» **Exercise goal**:
Locate the line containing "Propanoyl-CoA metabolism, propanoyl-CoA", then please write out that line and all the lines below it in the entries exactly.
BEGIN Data for review
## Further reactions
Acetyl-CoA => Malonyl-CoA. ATP + Acetyl-CoA + HCO3- <=> ADP + Orthophosphate + Malonyl-CoA (R00742, EC 6.4.1.2). Catalysed by acetyl-CoA/propionyl-CoA/long-chain acyl-CoA carboxylase, biotin carboxylase, biotin carboxyl carrier protein: NGM15_05520; acetyl-CoA/propionyl-CoA carboxylase carboxyl transferase subunit: NGM15_05510; acetyl-CoA/propionyl-CoA carboxylase, PccX subunit: NGM15_05515.
(R)-3-Hydroxybutanoyl-CoA <=> Crotonoyl-CoA. (R)-3-Hydroxybutanoyl-CoA <=> Crotonoyl-CoA + H2O (R03027, EC 4.2.1.55). Catalysed by 3-hydroxybutyryl-CoA dehydratase: NGM15_01695.
(2S)-Ethylmalonyl-CoA <=> (2R)-Ethylmalonyl-CoA (R09979, EC 5.1.99.1). Catalysed by methylmalonyl-CoA/ethylmalonyl-CoA epimerase: NGM15_01135, mce.
D-Fructose 1,6-bisphosphate => D-Fructose 6-phosphate. D-Fructose 1,6-bisphosphate + H2O <=> D-Fructose 6-phosphate + Orthophosphate (R00762, EC 3.1.3.11). Catalysed by fructose-1,6-bisphosphatase I: NGM15_09725.
D-Erythrose 4-phosphate + Glycerone phosphate => Sedoheptulose 1,7-bisphosphate. Sedoheptulose 1,7-bisphosphate <=> Glycerone phosphate + D-Erythrose 4-phosphate (R01829, EC 4.1.2.13). Catalysed by fructose-bisphosphate aldolase, class I: NGM15_09720.
D-Ribose 5-phosphate <=> D-Ribulose 5-phosphate (R01056, EC 5.3.1.6). Catalysed by ribose 5-phosphate isomerase A: rpiA (NGM15_12685).
Glyoxylate + L-Glutamate => 2-Oxoglutarate + Glycine. Glycine + 2-Oxoglutarate <=> Glyoxylate + L-Glutamate (R00372, EC 2.6.1.44). Catalysed by alanine-glyoxylate transaminase / serine-glyoxylate transaminase / serine-pyruvate transaminase: NGM15_05775.
Glyoxylate => Glycine. L-Alanine + Glyoxylate <=> Pyruvate + Glycine (R00369, EC 2.6.1.44). Catalysed by alanine-glyoxylate transaminase / serine-glyoxylate transaminase / serine-pyruvate transaminase: NGM15_05775.
5-Formyl-5,6,7,8-tetrahydromethanopterin <=> 5,10-Methenyltetrahydromethanopterin. 5,10-Methenyltetrahydromethanopterin + H2O <=> 5-Formyl-5,6,7,8-tetrahydromethanopterin + H+ (R03464, EC 3.5.4.27). Catalysed by methenyltetrahydromethanopterin cyclohydrolase: mch (NGM15_05240).
5,10-Methylenetetrahydromethanopterin => 5-Methyl-5,6,7,8-tetrahydromethanopterin. 5,10-Methylenetetrahydromethanopterin + Reduced coenzyme F420 <=> 5-Methyl-5,6,7,8-tetrahydromethanopterin + Coenzyme F420 (R04464, EC 1.5.98.2). Catalysed by 5,10-methylenetetrahydromethanopterin reductase: NGM15_10290.
Acetate => Acetyl-CoA. ATP + Acetate + CoA <=> AMP + Diphosphate + Acetyl-CoA (R00235, EC 6.2.1.1). Catalysed by acetyl-CoA synthetase: acs (NGM15_03170), NGM15_05080, acs (NGM15_09330), acs (NGM15_09340).
Formate + Tetrahydrofolate => 10-Formyltetrahydrofolate. Tetrahydrofolate + Formate + ATP <=> ADP + Orthophosphate + 10-Formyltetrahydrofolate (R00943, EC 6.3.4.3). Catalysed by formate--tetrahydrofolate ligase: NGM15_07090.
10-Formyltetrahydrofolate => 5,10-Methenyltetrahydrofolate. 5,10-Methenyltetrahydrofolate + H2O <=> 10-Formyltetrahydrofolate + H+ (R01655, EC 3.5.4.9). Catalysed by methylenetetrahydrofolate dehydrogenase (NADP+) / methenyltetrahydrofolate cyclohydrolase: NGM15_03365.
5,10-Methenyltetrahydrofolate => 5,10-Methylenetetrahydrofolate. 5,10-Methylenetetrahydrofolate + NADP+ <=> 5,10-Methenyltetrahydrofolate + NADPH (R01220, EC 1.5.1.5). Catalysed by methylenetetrahydrofolate dehydrogenase (NADP+) / methenyltetrahydrofolate cyclohydrolase: NGM15_03365.
Propanoyl-CoA => Propenoyl-CoA. Electron-transferring flavoprotein + Propanoyl-CoA <=> Reduced electron-transferring flavoprotein + Propenoyl-CoA (R04432, EC 1.3.8.1). Catalysed by butyryl-CoA dehydrogenase: NGM15_17060.
Oxaloacetate => Phosphoenolpyruvate. ATP + Oxaloacetate <=> ADP + Phosphoenolpyruvate + CO2 (R00341, EC 4.1.1.49). Catalysed by phosphoenolpyruvate carboxykinase (ATP): NGM15_03140.
(S)-Malate <=> Pyruvate + CO2. (S)-Malate + NADP+ <=> Pyruvate + CO2 + NADPH + H+ (R00216, EC 1.1.1.40). Catalysed by malate dehydrogenase (oxaloacetate-decarboxylating)(NADP+): NGM15_02360.
O-Acetyl-L-serine + Hydrogen sulfide => L-Cysteine. O-Acetyl-L-serine + Hydrogen sulfide <=> L-Cysteine + Acetate (R00897, EC 2.5.1.47). Catalysed by cysteine synthase: NGM15_05370, NGM15_07180.
D-Ribose 5-phosphate <=> 5-Phospho-alpha-D-ribose 1-diphosphate. ATP + D-Ribose 5-phosphate <=> AMP + 5-Phospho-alpha-D-ribose 1-diphosphate (R01049, EC 2.7.6.1). Catalysed by ribose-phosphate pyrophosphokinase: NGM15_13600.
(Z)-But-2-ene-1,2,3-tricarboxylate <=> (2S,3R)-3-Hydroxybutane-1,2,3-tricarboxylate. (2S,3R)-3-Hydroxybutane-1,2,3-tricarboxylate <=> (Z)-But-2-ene-1,2,3-tricarboxylate + H2O (R04425, EC 4.2.1.99). Catalysed by aconitate hydratase A / 2-methylisocitrate dehydratase: acnA.
D-Glyceraldehyde => D-Glycerate. D-Glyceraldehyde + H2O + Oxidized ferredoxin <=> D-Glycerate + H+ + Reduced ferredoxin (R08571, EC 1.2.7.5). Catalysed by aldehyde:ferredoxin oxidoreductase: NGM15_05065, NGM15_06990, NGM15_10610, NGM15_17580.
Pyruvate => Acetyl-CoA. Pyruvate + CoA + NAD+ <=> Acetyl-CoA + CO2 + NADH + H+ (R00209, EC 1.2.1.104). Catalysed by pyruvate dehydrogenase E1 component subunit alpha: NGM15_02675, pdhA (NGM15_07070), pdhA (NGM15_08590), pdhA (NGM15_12895), NGM15_17105; pyruvate dehydrogenase E1 component subunit beta: NGM15_12900, NGM15_17100; dihydrolipoyl dehydrogenase: lpdA; pyruvate dehydrogenase E2 component (dihydrolipoyllysine-residue acetyltransferase): NGM15_12905, NGM15_17120.
Butanoyl-CoA => Crotonoyl-CoA. Butanoyl-CoA + FAD <=> FADH2 + Crotonoyl-CoA (R01175, EC 1.3.8.1). Catalysed by butyryl-CoA dehydrogenase: NGM15_17060.
(S)-3-Hydroxybutanoyl-CoA <=> Acetoacetyl-CoA. (S)-3-Hydroxybutanoyl-CoA + NADP+ <=> Acetoacetyl-CoA + NADPH + H+ (R01976, EC 1.1.1.157). Catalysed by 3-hydroxybutyryl-CoA dehydrogenase: NGM15_01205, NGM15_09710.
2-Oxoglutarate => Succinyl-CoA. 2-Oxoglutarate + CoA + NAD+ <=> Succinyl-CoA + CO2 + NADH + H+ (R08549, EC 1.2.1.105). Catalysed by dihydrolipoyl dehydrogenase: lpdA.
alpha-D-Glucose 6-phosphate <=> beta-D-Fructose 6-phosphate (R02740, EC 5.3.1.9). Catalysed by glucose-6-phosphate isomerase: NGM15_14165.
L-Serine => Ammonia + Pyruvate. L-Serine <=> Pyruvate + Ammonia (R00220, EC 4.3.1.19). Catalysed by threonine dehydratase: ilvA (NGM15_12615), ilvA (NGM15_13075), ilvA (NGM15_14525).
Formate => CO2. Formate + NAD+ <=> H+ + CO2 + NADH (R00519, EC 1.17.1.9). Catalysed by formate dehydrogenase major subunit: fdhF (NGM15_01620).
Formaldehyde => Formate. Formaldehyde + NAD+ + H2O <=> Formate + NADH + H+ (R00604, EC 1.2.1.46). Catalysed by glutathione-independent formaldehyde dehydrogenase: NGM15_06995.
Links beta-D-Glucose and D-Glucono-1,5-lactone. beta-D-Glucose + NAD+ <=> D-Glucono-1,5-lactone + NADH + H+ (R01520, EC 1.1.1.47). Catalysed by glucose 1-dehydrogenase: NGM15_13305, NGM15_15715.
Links beta-D-Glucose and D-Glucono-1,5-lactone. beta-D-Glucose + NADP+ <=> D-Glucono-1,5-lactone + NADPH + H+ (R01521, EC 1.1.1.47). Catalysed by glucose 1-dehydrogenase: NGM15_13305, NGM15_15715.

## Other genes on the map
NGM15_05125: glucose 1-dehydrogenase [K22969; EC 1.1.1.47]

## Modules complete in this genome
Citrate cycle, first carbon oxidation, oxaloacetate => 2-oxoglutarate (M00010)
Citrate cycle, second carbon oxidation, 2-oxoglutarate => oxaloacetate (M00011)
Glycolysis, core module involving three-carbon compounds (M00002)
PRPP biosynthesis, ribose-5P => PRPP (M00005)
Citrate cycle (TCA cycle, Krebs cycle) (M00009)
Propanoyl-CoA metabolism, propanoyl-CoA => succinyl-CoA (M00741)
Glycine cleavage system (M00621)
CAM (Crassulacean acid metabolism), dark (M00168)
Pyruvate oxidation, pyruvate => acetyl-CoA (M00307)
END Data for review
» **Answer to the exercise**:
Propanoyl-CoA metabolism, propanoyl-CoA => succinyl-CoA (M00741)
Glycine cleavage system (M00621)
CAM (Crassulacean acid metabolism), dark (M00168)
Pyruvate oxidation, pyruvate => acetyl-CoA (M00307)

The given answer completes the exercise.